2.5. Protein separation and sample preparation

Deuterium labeled plasma water was assessed by 2H-acetone exchange method previously described [9]. Cardiac mitochondrial proteins from two rats at each time point pooled together and were separated using one-dimensional gel electrophoresis using gradient gels (Biorad, Hercules, CA, USA) with 4–12% bis-tris gels. Initial protein concentration was measured using Lowry’s method of protein estimation with bovine serum albumin (BSA) as a standard. Each gel lane was loaded with 20μg of SSM or IFM mitochondrial protein. 1D gel electrophoresis using NuPAGE running buffer (Invitrogen, Grand Island, NY, USA) was carried out for 90 minutes at 130–150V and 20A and further overnight gel staining was performed by incubating the gel with Coomassie brilliant blue dye at 4°C.

2.6. Proteome dynamic analysis

For the analysis of protein synthesis rates and half-lives, we followed protocol similar to the one in our previous study [9], with minor modifications. Mitochondrial SSM and IFM proteins separated by 1D gel electrophoresis were reduced and alkylated prior to digestion with trypsin (Promega, Madison, WI, USA) at room temperature overnight. To extract the peptides from the digested proteins in gel pieces, 30 μl of 50% acetonitrile with 5% formic acid were combined with polyacrylamide gel and resuspended in 1% acetic acid. Further analysis of samples was carried out by nano-flow LC-MS/MS with a Thermo Acclaim PepMap RSLC C18 nano-column (150mm × 75 μm, 2μm, 100Å) using mobile phase A and B (1% formic acid in water and 0.1% formic acid in acetonitrile respectively). Tandem mass spectrometry was performed on an LTQ Oribtrap Elite mass spectrometer (Thermo Fisher Scientific, Bremen, Germany) in positive ion mode. Each full scan MS at a resolution of 60,000 (at 400 m/z) was followed by 15 Collisionally Induced Dissociation (CID) MS/MS (or MS2) scans. Dynamic exclusion was triggered by 3 consecutive selections within 30 seconds and last for 90 seconds.
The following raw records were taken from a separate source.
Valine, leucine, and isoleucine metabolism in Alloprevotella tannerae ATCC 51259
Subsystem of AGORA 1.03 Alloprevotella tannerae ATCC 51259, a genome-scale metabolic model of Alloprevotella tannerae ATCC 51259. It holds 8 reactions and 4 genes.

reaction | equation | compartment | EC | gene rule | PMID
Isoleucine Transaminase | 2-Oxoglutarate + L-isoleucine <-> 3-methyl-2-oxopentanoate + L-glutamate(1-) | cytosol | 2.6.1.42 | g.2651.peg.4369 or g.2651.peg.1974 | -
2-oxoisovalerate dehydrogenase (acylating; 3-methyl-2-oxopentanoate) | 3-methyl-2-oxopentanoate + CoA + NAD+ -> 2-methylbutanoyl-CoA(4-) + CO2 + NADH | cytosol | 1.2.1, 1.2.1.25 | unknown gene | -
Leucine Transaminase | 2-Oxoglutarate + L-leucine <-> 4-methyl-2-oxopentanoate + L-glutamate(1-) | cytosol | 2.6.1.42, 2.6.1.6, 2.6.1.67 | g.2651.peg.4369 or g.2651.peg.1974 | -
2-oxoisovalerate dehydrogenase (acylating; 4-methyl-2-oxopentaoate) | 4-methyl-2-oxopentanoate + CoA + NAD+ <-> CO2 + Isovaleryl-CoA + NADH | cytosol | 1.2.1, 1.2.1.25 | unknown gene | -
Valine Transaminase | 2-Oxoglutarate + L-valine <-> 3-methyl-2-oxobutanoate + L-glutamate(1-) | cytosol | 2.6.1.42, 2.6.1.6 | g.2651.peg.1974 or g.2651.peg.4369 | -
2-oxoisovalerate dehydrogenase (acylating; 3-methyl-2-oxobutanoate) | 3-methyl-2-oxobutanoate + CoA + NAD+ -> CO2 + isobutyryl-CoA(4-) + NADH | cytosol | 1.2.1.25 | - | -
Leucine oxidation by gut bacteria | 2 H2O + 3 L-leucine -> CO2 + 2 Isocaproate + Isovalerate, 3-Methylbutanoate + 3 Ammonium | cytosol | - | - | -
Methylmalonyl Coenzyme A Decarboxylase | H+ + (S)-methylmalonyl-CoA(5-) -> CO2 + Propanoyl-CoA | cytosol | 4.1.1.41, 4.1.1.9 | g.2651.peg.409 or g.2651.peg.1017 | -

Genes: g.2651.peg.4369, g.2651.peg.1974, g.2651.peg.409, g.2651.peg.1017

For protein identification, all the CID spectra obtained from the mass spectrometer were transformed into a Mascot Generic Format (MGF) peak list file using Thermo Proteome Discoverer software (Version 1.3), and the MGF file was searched using Mascot 2.3 (Matrix Science, London, UK) software against National Center for Biotechnology Information (NCBI) rattus norvegicus reference sequence database (Release 50, 11/09/2011, 29,369 sequences, 15,267,967 residues). All the searches were performed as previously described [9]. The mass tolerance of the parent and product ions were set at 10 ppm and 1.2 Th, respectively. Trypsin was used as protease with 2 missed cleavage allowed. Peptide scores > 35 with p<0.05 were considered valid peptide identifications, and minimum of 2 peptides were required for a protein identification.
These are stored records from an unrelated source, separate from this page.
Further reactions:
* Succinate <=> Succinyl-CoA. ATP + Succinate + CoA <=> ADP + Orthophosphate + Succinyl-CoA (R00405, EC 6.2.1.5). Catalysed by succinyl-CoA synthetase alpha subunit: sucD (ABCU91_14555); succinyl-CoA synthetase beta subunit: sucC (ABCU91_14560).
* 6-(Hydroxymethyl)-7,8-dihydropterin <=> 6-Hydroxymethyl-7,8-dihydropterin diphosphate. ATP + 6-(Hydroxymethyl)-7,8-dihydropterin <=> AMP + 6-Hydroxymethyl-7,8-dihydropterin diphosphate (R03503, EC 2.7.6.3). Catalysed by 2-amino-4-hydroxy-6-hydroxymethyldihydropteridine diphosphokinase: folK (ABCU91_03985).
* 6-(Hydroxymethyl)-7,8-dihydropterin <=> Dihydropteroate. 6-(Hydroxymethyl)-7,8-dihydropterin + 4-Aminobenzoate <=> Dihydropteroate + H2O (R03066, EC 2.5.1.15). Catalysed by dihydropteroate synthase: folP (ABCU91_03975).
* 6-Hydroxymethyl-7,8-dihydropterin diphosphate <=> Dihydropteroate. 6-Hydroxymethyl-7,8-dihydropterin diphosphate + 4-Aminobenzoate <=> Diphosphate + Dihydropteroate (R03067, EC 2.5.1.15). Catalysed by dihydropteroate synthase: folP.
* 5'-Phosphoribosyl-N-formylglycinamide <=> 2-(Formamido)-N1-(5'-phosphoribosyl)acetamidine. ATP + 5'-Phosphoribosyl-N-formylglycinamide + L-Glutamine + H2O <=> ADP + Orthophosphate + 2-(Formamido)-N1-(5'-phosphoribosyl)acetamidine + L-Glutamate (R04463, EC 6.3.5.3). Catalysed by phosphoribosylformylglycinamidine synthase subunit PurL: purL (ABCU91_03225).
* 2-(Formamido)-N1-(5'-phosphoribosyl)acetamidine <=> Aminoimidazole ribotide. ATP + 2-(Formamido)-N1-(5'-phosphoribosyl)acetamidine <=> ADP + Orthophosphate + Aminoimidazole ribotide (R04208, EC 6.3.3.1). Catalysed by phosphoribosylformylglycinamidine cyclo-ligase: purM (ABCU91_03420).
* Phosphoenolpyruvate <=> Pyruvate. ATP + Pyruvate <=> ADP + Phosphoenolpyruvate (R00200, EC 2.7.1.40). Catalysed by pyruvate kinase: pyk (ABCU91_09500).
* L-Glutamate <=> L-Glutamyl-tRNA(Glu). tRNA(Glu) + L-Glutamate + ATP <=> L-Glutamyl-tRNA(Glu) + Diphosphate + AMP (R05578, EC 6.1.1.17). Catalysed by glutamyl-tRNA synthetase: gltX (ABCU91_10220).
* GTP <=> 2,5-Diamino-6-(5-phospho-D-ribosylamino)pyrimidin-4(3H)-one. GTP + 4 H2O <=> Formate + 2,5-Diamino-6-(5-phospho-D-ribosylamino)pyrimidin-4(3H)-one + 2 Orthophosphate (R00425, EC 3.5.4.25). Catalysed by 3,4-dihydroxy 2-butanone 4-phosphate synthase / GTP cyclohydrolase II: ribA (ABCU91_14075).
* D-Ribulose 5-phosphate <=> L-3,4-Dihydroxybutan-2-one 4-phosphate. D-Ribulose 5-phosphate <=> L-3,4-Dihydroxybutan-2-one 4-phosphate + Formate (R07281, EC 4.1.99.12). Catalysed by 3,4-dihydroxy 2-butanone 4-phosphate synthase / GTP cyclohydrolase II: ribA.
* Thiamin monophosphate <=> Thiamin diphosphate. ATP + Thiamin monophosphate <=> ADP + Thiamin diphosphate (R00617, EC 2.7.4.16). Catalysed by thiamine-monophosphate kinase: thiL (ABCU91_10105).
* (2S,4S)-4-Hydroxy-2,3,4,5-tetrahydrodipicolinate <=> 2,3,4,5-Tetrahydrodipicolinate. 2,3,4,5-Tetrahydrodipicolinate + NAD+ + H2O <=> (2S,4S)-4-Hydroxy-2,3,4,5-tetrahydrodipicolinate + NADH + H+ (R04198, EC 1.17.1.8). Catalysed by 4-hydroxy-tetrahydrodipicolinate reductase: dapB (ABCU91_07225).
* (2S,4S)-4-Hydroxy-2,3,4,5-tetrahydrodipicolinate <=> 2,3,4,5-Tetrahydrodipicolinate. 2,3,4,5-Tetrahydrodipicolinate + NADP+ + H2O <=> (2S,4S)-4-Hydroxy-2,3,4,5-tetrahydrodipicolinate + NADPH + H+ (R04199, EC 1.17.1.8). Catalysed by 4-hydroxy-tetrahydrodipicolinate reductase: dapB.
* LL-2,6-Diaminoheptanedioate <=> meso-2,6-Diaminoheptanedioate (R02735, EC 5.1.1.7). Catalysed by diaminopimelate epimerase: dapF (ABCU91_07355).
* 2,3,4,5-Tetrahydrodipicolinate <=> N-Succinyl-2-L-amino-6-oxoheptanedioate. Succinyl-CoA + 2,3,4,5-Tetrahydrodipicolinate + H2O <=> CoA + N-Succinyl-2-L-amino-6-oxoheptanedioate (R04365, EC 2.3.1.117). Catalysed by 2,3,4,5-tetrahydropyridine-2,6-dicarboxylate N-succinyltransferase: dapD (ABCU91_10770).
* (2S,3R)-3-Hydroxybutane-1,2,3-tricarboxylate <=> Succinate. (2S,3R)-3-Hydroxybutane-1,2,3-tricarboxylate <=> Pyruvate + Succinate (R00409, EC 4.1.3.30). Catalysed by methylisocitrate lyase: prpB (ABCU91_00840).
* Enzyme N6-(dihydrolipoyl)lysine <=> Enzyme N6-(lipoyl)lysine. Enzyme N6-(dihydrolipoyl)lysine + NAD+ <=> Enzyme N6-(lipoyl)lysine + NADH + H+ (R07618, EC 1.8.1.4). Catalysed by dihydrolipoyl dehydrogenase: lpdA.
* 2-C-Methyl-D-erythritol 2,4-cyclodiphosphate <=> 1-Hydroxy-2-methyl-2-butenyl 4-diphosphate. 2-C-Methyl-D-erythritol 2,4-cyclodiphosphate + 2 Reduced ferredoxin <=> 1-Hydroxy-2-methyl-2-butenyl 4-diphosphate + H2O + 2 Oxidized ferredoxin (R08689, EC 1.17.7.1). Catalysed by (E)-4-hydroxy-3-methylbut-2-enyl-diphosphate synthase: ispG (ABCU91_12760).
* 2-C-Methyl-D-erythritol 2,4-cyclodiphosphate <=> 1-Hydroxy-2-methyl-2-butenyl 4-diphosphate. 1-Hydroxy-2-methyl-2-butenyl 4-diphosphate + H2O + Oxidized flavodoxin <=> 2-C-Methyl-D-erythritol 2,4-cyclodiphosphate + Reduced flavodoxin (R10859, EC 1.17.7.3). Catalysed by (E)-4-hydroxy-3-methylbut-2-enyl-diphosphate synthase: ispG.
* N-Acetyl-L-glutamate 5-phosphate <=> N-Acetyl-L-glutamate 5-semialdehyde. N-Acetyl-L-glutamate 5-semialdehyde + Orthophosphate + NADP+ <=> N-Acetyl-L-glutamate 5-phosphate + NADPH + H+ (R03443, EC 1.2.1.38). Catalysed by N-acetyl-gamma-glutamyl-phosphate reductase: argC (ABCU91_07500).
* L-Citrulline + L-Aspartate <=> N-(L-Arginino)succinate. ATP + L-Citrulline + L-Aspartate <=> AMP + Diphosphate + N-(L-Arginino)succinate (R01954, EC 6.3.4.5). Catalysed by argininosuccinate synthase: argG (ABCU91_03055).
* 2-Dehydro-3-deoxy-D-arabino-heptonate 7-phosphate <=> 3-Dehydroquinate. 2-Dehydro-3-deoxy-D-arabino-heptonate 7-phosphate <=> 3-Dehydroquinate + Orthophosphate (R03083, EC 4.2.3.4). Catalysed by 3-dehydroquinate synthase: aroB (ABCU91_09315).
* Acetate <=> Acetyl-CoA. ATP + Acetate + CoA <=> AMP + Diphosphate + Acetyl-CoA (R00235, EC 6.2.1.1). Catalysed by acetyl-CoA synthetase: acs (ABCU91_06470), acs (ABCU91_09395).
* Orotate + 5-Phospho-alpha-D-ribose 1-diphosphate <=> Orotidine 5'-phosphate. Orotidine 5'-phosphate + Diphosphate <=> Orotate + 5-Phospho-alpha-D-ribose 1-diphosphate (R01870, EC 2.4.2.10). Catalysed by orotate phosphoribosyltransferase: pyrE (ABCU91_01450).
* Urocanate <=> 4-Imidazolone-5-propanoate. 4-Imidazolone-5-propanoate <=> Urocanate + H2O (R02914, EC 4.2.1.49). Catalysed by urocanate hydratase: hutU (ABCU91_11860).
* L-Threonine <=> 2-Oxobutanoate. L-Threonine <=> 2-Oxobutanoate + Ammonia (R00996, EC 4.3.1.19). Catalysed by threonine dehydratase: ilvA (ABCU91_11100).
* dTMP <=> dTDP. ATP + dTMP <=> ADP + dTDP (R02094, EC 2.7.4.9). Catalysed by dTMP kinase: tmk (ABCU91_06505).
* L-Serine <=> Pyruvate. L-Serine <=> Pyruvate + Ammonia (R00220, EC 4.3.1.19). Catalysed by threonine dehydratase: ilvA.
* dTDP-glucose <=> dTDP-4-oxo-6-deoxy-D-glucose. dTDP-glucose <=> dTDP-4-oxo-6-deoxy-D-glucose + H2O (R06513, EC 4.2.1.46). Catalysed by dTDP-glucose 4,6-dehydratase: rfbB (ABCU91_00140).
* UDP-alpha-D-galactose <=> UDP-glucose. UDP-glucose <=> UDP-alpha-D-galactose (R00291, EC 5.1.3.2). Catalysed by UDP-glucose 4-epimerase: galE (ABCU91_04805).
* alpha-D-Glucose 6-phosphate <=> D-Glucose 1-phosphate. D-Glucose 1-phosphate <=> alpha-D-Glucose 6-phosphate (R00959, EC 5.4.2.2). Catalysed by phosphoglucomutase: pgm (ABCU91_04810).
* D-Glucose 1-phosphate <=> D-Glucose 6-phosphate (R08639, EC 5.4.2.2). Catalysed by phosphoglucomutase: pgm.
* D-Ribose 5-phosphate + D-Glyceraldehyde 3-phosphate + L-Glutamine <=> Pyridoxal phosphate. D-Ribose 5-phosphate + D-Glyceraldehyde 3-phosphate + L-Glutamine <=> Pyridoxal phosphate + L-Glutamate + 3 H2O + Orthophosphate (R10089, EC 4.3.3.6). Catalysed by pyridoxal 5'-phosphate synthase pdxS subunit: pdxS (ABCU91_09200).
* 2-Oxoadipate <=> Glutaryl-CoA. 2-Oxoadipate + CoA + NAD+ <=> Glutaryl-CoA + CO2 + NADH + H+ (R01933, EC 1.2.1.-). Catalysed by dihydrolipoyl dehydrogenase: lpdA.
* Acetate <=> Acetyl adenylate. ATP + Acetate <=> Diphosphate + Acetyl adenylate (R00316, EC 6.2.1.1). Catalysed by acetyl-CoA synthetase: acs.
* Acetyl adenylate <=> Acetyl-CoA. Acetyl adenylate + CoA <=> AMP + Acetyl-CoA (R00236, EC 6.2.1.1). Catalysed by acetyl-CoA synthetase: acs.
* Pyruvate <=> Acetyl-CoA. Pyruvate + CoA + NAD+ <=> Acetyl-CoA + CO2 + NADH + H+ (R00209, EC 1.2.1.104). Catalysed by dihydrolipoyl dehydrogenase: lpdA.
* Phosphoenolpyruvate <=> Pyruvate. Nucleoside triphosphate + Pyruvate <=> NDP + Phosphoenolpyruvate (R02320, EC 2.7.1.40). Catalysed by pyruvate kinase: pyk.
* 2-Oxoglutarate <=> Succinyl-CoA. 2-Oxoglutarate + CoA + NAD+ <=> Succinyl-CoA + CO2 + NADH + H+ (R08549, EC 1.2.1.105). Catalysed by dihydrolipoyl dehydrogenase: lpdA.
* Itaconate <=> Itaconyl-CoA. ATP + Itaconate + CoA <=> ADP + Orthophosphate + Itaconyl-CoA (R02404, EC 6.2.1.5). Catalysed by succinyl-CoA synthetase alpha subunit: sucD; succinyl-CoA synthetase beta subunit: sucC.
* GDP <=> GTP. GTP + Pyruvate <=> GDP + Phosphoenolpyruvate (R00430, EC 2.7.1.40). Catalysed by pyruvate kinase: pyk.
* Guanine <=> GMP. GMP + Diphosphate <=> Guanine + 5-Phospho-alpha-D-ribose 1-diphosphate (R01229, EC 2.4.2.8). Catalysed by hypoxanthine phosphoribosyltransferase: hpt (ABCU91_03960).
* Xanthine <=> Xanthosine 5'-phosphate. Xanthosine 5'-phosphate + Diphosphate <=> Xanthine + 5-Phospho-alpha-D-ribose 1-diphosphate (R02142, EC 2.4.2.8). Catalysed by hypoxanthine phosphoribosyltransferase: hpt.
* Tetrahydrofolate <=> 10-Formyltetrahydrofolate. 10-Formyltetrahydrofolate + H2O <=> Formate + Tetrahydrofolate (R00944, EC 3.5.1.10). Catalysed by formyltetrahydrofolate deformylase: purU (ABCU91_01105).
* dATP <=> dADP. dATP + Pyruvate <=> dADP + Phosphoenolpyruvate (R01138, EC 2.7.1.40). Catalysed by pyruvate kinase: pyk.
* IMP <=> Hypoxanthine. IMP + Diphosphate <=> Hypoxanthine + 5-Phospho-alpha-D-ribose 1-diphosphate (R01132, EC 2.4.2.8). Catalysed by hypoxanthine phosphoribosyltransferase: hpt.
* dCTP <=> dUTP. dCTP + H2O <=> dUTP + Ammonia (R02325, EC 3.5.4.13). Catalysed by dCTP deaminase: dcd (ABCU91_01795).
* dUDP <=> dUMP. ATP + dUMP <=> ADP + dUDP (R02098, EC 2.7.4.9). Catalysed by dTMP kinase: tmk.
* alpha-D-Ribose 1-phosphate <=> D-Ribose 5-phosphate (R01057, EC 5.4.2.2). Catalysed by phosphoglucomutase: pgm.
* L-Homocysteine <=> L-Methionine. S-Methyl-L-methionine + L-Homocysteine <=> 2 L-Methionine (R11063, EC 2.1.1.10). Catalysed by homocysteine S-methyltransferase: mmuM (ABCU91_00915).
* Nicotinate D-ribonucleotide <=> Deamino-NAD+. Deamino-NAD+ + H2O <=> AMP + Nicotinate D-ribonucleotide (R03004, EC 3.6.1.22). Catalysed by NAD+ diphosphatase: nudC (ABCU91_10660).
* dGDP <=> dGTP. dGTP + Pyruvate <=> dGDP + Phosphoenolpyruvate (R01858, EC 2.7.1.40). Catalysed by pyruvate kinase: pyk.
* Propanoate <=> Propanoyl-CoA. ATP + Propanoate + CoA <=> AMP + Diphosphate + Propanoyl-CoA (R00925, EC 6.2.1.1). Catalysed by acetyl-CoA synthetase: acs.
* Nicotinamide D-ribonucleotide <=> NAD+. NAD+ + H2O <=> AMP + Nicotinamide D-ribonucleotide (R00103, EC 3.6.1.22). Catalysed by NAD+ diphosphatase: nudC.
* Glutaminyl-tRNA <=> L-Glutamyl-tRNA(Gln). Glutaminyl-tRNA + L-Glutamate + Orthophosphate + ADP <=> L-Glutamyl-tRNA(Gln) + L-Glutamine + ATP + H2O (R03905, EC 6.3.5.7). Catalysed by aspartyl-tRNA(Asn)/glutamyl-tRNA(Gln) amidotransferase subunit B: gatB (ABCU91_09825).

In order to obtain a list of proteins and peptides we used custom-made software (https://ispace.utmb.edu/users/rgsadygo/Proteomics/HeavyWater) that works with the data obtained from the mass spectrometer to list all the proteins and integrates corresponding extracted ion chromatograms of peptides [9]. The isotopic distribution was computed based on high resolution full scan spectra using the Mass Isotopomer Distribution Analysis and the percent distribution of the isotopomeric peaks were calculated. Data were modeled using a one-compartmental model by fitting a time course of total labeling of a peptide [Epeptide (t)] to an exponential growth curve equation: Epeptide (t) = Ess*(1−e−kt), where Ess is a asymptotical steady-state labeling, and k is the rate constant. The data from multiple peptides were aggregated to calculate the averaged rate constant and half-life (t1/2=ln2/k) of a protein. All the peptides used for quantification and analysis were unique to their respective proteins. To minimize errors, only the peptides with a regression coefficient (R2) value greater than 0.95 were included in the data analysis. Peptides with coefficients of variation (CV) greater than 27 % in their rate constants were eliminated as outliers.

2.7. Statistical analysis

Results are presented as mean ± standard deviation (SD). Differences in cardiac mass and echocardiographic parameters were assessed using a 2-tailed t-test. Although each time point represents one pooled sample from two rats, all six time points in each group were used to model the rate constants using non-linear regression analysis. The calculated 95% confidence intervals for the rate constants were used as the criteria for determining the differences when we compared the 2H enrichment profiles. Differences in protein half-life between SSM and IFM within and between the sham and heart failure groups were assessed using a one-way ANOVA with a Bonferroni test for multiple comparisons. Differences between proteins based on function (citric acid cycle, electron transport chain and fatty acid oxidation) or location (inner membrane, outer membrane, and matrix) were evaluated by 2-way repeated measures ANOVA for mitochondrial subpopulation and surgery (sham vs heart failure) with a Bonferroni post hoc test for multiple comparisons. A P <0.05 was considered significant.

3. RESULTS

3.1. Development of Heart Failure in Response to Pressure Overload

Heart failure became manifest at 22 weeks following aortic constriction, as indicated by a 45% increase in LV mass, hypertrophy of the atria and right ventricle, greater LV wall thickness, significant increases in LV end systolic and diastolic volumes and a decreased ejection fraction (Table 1).

Table 1.

Body and tissue mass, and left ventricular (LV) functional parameters including LV wall thickness, end diastolic volume and ejection fraction assessed by echocardiography (n=14/group).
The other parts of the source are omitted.